(Records to process Opens)
One subsystem of EMBL GEMs Brevundimonas subvibrioides ATCC 15264, a genome-scale metabolic model of Brevundimonas subvibrioides ATCC 15264: 13 reactions and 8 genes.
The model file names no subsystems; reactions are grouped by the subsystem or pathway that their identifiers have in BiGG, VMH, KEGG or MetaCyc.

1. N-Acetylneuraminate pyruvate-lyase, EC 2.5.1.56
   N-Acetyl-D-mannosamine + H2O + Phosphoenolpyruvate -> N-Acetylneuraminate + Phosphate  (cytosol)
   Genes: WP_013267925.1

2. Murein D,D-carboxypeptidase (murein5p3p) (periplasm), EC 3.4.16.4
   H2O + Two linked disacharide pentapeptide and tripeptide murein units (uncrosslinked, middle of chain) -> D-Alanine + Two linked disacharide tetrapeptide and tripeptide murein units (uncrosslinked, middle of chain)  (periplasm)
   Genes: WP_013268875.1 or WP_013269914.1

3. Murein L,D-carboxypeptidase (murein4p3p) (periplasm), EC 3.4.17.13
   H2O + Two linked disacharide tetrapeptide and tripeptide murein units (uncrosslinked, middle of chain) -> D-Alanine + Two linked disacharide tripeptide murein units (uncrosslinked, middle of chain)  (periplasm)

4. Murein polymerizing transglycosylase
   2 Undecaprenyl-diphospho-N-acetylmuramoyl-(N-acetylglucosamine)-L-ala-D-glu-meso-2,6-diaminopimeloyl-D-ala-D-ala [cytosol] -> 2 H+ [cytosol] + 2 Undecaprenyl diphosphate [cytosol] + Two linked disacharide pentapeptide murein units (uncrosslinked, middle of chain) [periplasm]
   Genes: WP_013267978.1 or WP_013269602.1 or WP_013270190.1

5. Murein crosslinking transpeptidase 1A:(A2pm->D-ala) (periplasm)
   Two linked disacharide pentapeptide murein units (uncrosslinked, middle of chain) -> D-Alanine + Two disacharide linked murein units, pentapeptide crosslinked tetrapeptide (A2pm->D-ala) (middle of chain)  (periplasm)
   Genes: WP_013269707.1 or WP_013270190.1

6. Murein D,D-carboxypeptidase (murein5px4p) (periplasm), EC 3.4.16.4
   H2O + Two disacharide linked murein units, pentapeptide crosslinked tetrapeptide (A2pm->D-ala) (middle of chain) -> D-Alanine + Two disacharide linked murein units, tetrapeptide corsslinked tetrapeptide (A2pm->D-ala) (middle of chain)  (periplasm)
   Genes: WP_013268875.1 or WP_013269914.1

7. Murein crosslinking transpeptidase 1B:(A2pm->A2pm) (periplasm)
   Two linked disacharide pentapeptide murein units (uncrosslinked, middle of chain) -> D-Alanyl-D-alanine + Two disacharide linked murein units, pentapeptide corsslinked tripeptide (A2pm->A2pm) (middle of chain)  (periplasm)
   Genes: WP_013269707.1

8. Murein D,D-carboxypeptidase (murein5p5p) (periplasm), EC 3.4.16.4
   H2O + Two linked disacharide pentapeptide murein units (uncrosslinked, middle of chain) -> D-Alanine + Two linked disacharide pentapeptide and tetrapeptide murein units (uncrosslinked, middle of chain)  (periplasm)
   Genes: WP_013268875.1 or WP_013269914.1

9. Murein D,D-carboxypeptidase (murein5p4p) (periplasm), EC 3.4.16.4
   H2O + Two linked disacharide pentapeptide and tetrapeptide murein units (uncrosslinked, middle of chain) -> D-Alanine + Two linked disacharide tetrapeptide murein units (uncrosslinked, middle of chain)  (periplasm)
   Genes: WP_013268875.1 or WP_013269914.1

10. Murein L,D-carboxypeptidase (murein4p4p) (periplasm), EC 3.4.17.13
   H2O + Two linked disacharide tetrapeptide murein units (uncrosslinked, middle of chain) -> D-Alanine + Two linked disacharide tetrapeptide and tripeptide murein units (uncrosslinked, middle of chain)  (periplasm)

11. Murein polymerizing transglycosylase 2 (three linked units)
   Undecaprenyl-diphospho-N-acetylmuramoyl-(N-acetylglucosamine)-L-ala-D-glu-meso-2,6-diaminopimeloyl-D-ala-D-ala [cytosol] + Two linked disacharide pentapeptide murein units (uncrosslinked, middle of chain) [periplasm] -> H+ [cytosol] + Undecaprenyl diphosphate [cytosol] + Three linked disacharide pentapeptide murein units (uncrosslinked, middle of chain) [periplasm]
   Genes: WP_013268439.1

12. Murein crosslinking transpeptidase 1A:(A2pm->D-ala) (periplasm)
   Three linked disacharide pentapeptide murein units (uncrosslinked, middle of chain) -> 2 D-Alanine + Three disacharide linked murein units (pentapeptide crosslinked tetrapeptide (A2pm->D-ala) tetrapeptide corsslinked tetrapeptide (A2pm->D-ala)) (middle of chain)  (periplasm)
   Genes: WP_013269707.1 or WP_013270190.1

13. Murein D,D-carboxypeptidase (murein5px4px4p) (periplasm), EC 3.4.16.4
   H2O + Three disacharide linked murein units (pentapeptide crosslinked tetrapeptide (A2pm->D-ala) tetrapeptide corsslinked tetrapeptide (A2pm->D-ala)) (middle of chain) -> D-Alanine + Three disacharide linked murein units (tetrapeptide crosslinked tetrapeptide (A2pm->D-ala) & tetrapeptide corsslinked tetrapeptide (A2pm->D-ala)) (middle of chain)  (periplasm)
   Genes: WP_013268875.1 or WP_013269914.1

Subsystem: Murein Biosynthesis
(Records to process Closes)
- [Task objective] Of the lines above, extract only those from the line with "8. Murein D,D-carboxypeptidase" to the line with "H2O + Two linked disacharide pentapeptide murein", both included, exactly as written.

- [Solution]
8. Murein D,D-carboxypeptidase (murein5p5p) (periplasm), EC 3.4.16.4
   H2O + Two linked disacharide pentapeptide murein units (uncrosslinked, middle of chain) -> D-Alanine + Two linked disacharide pentapeptide and tetrapeptide murein units (uncrosslinked, middle of chain)  (periplasm)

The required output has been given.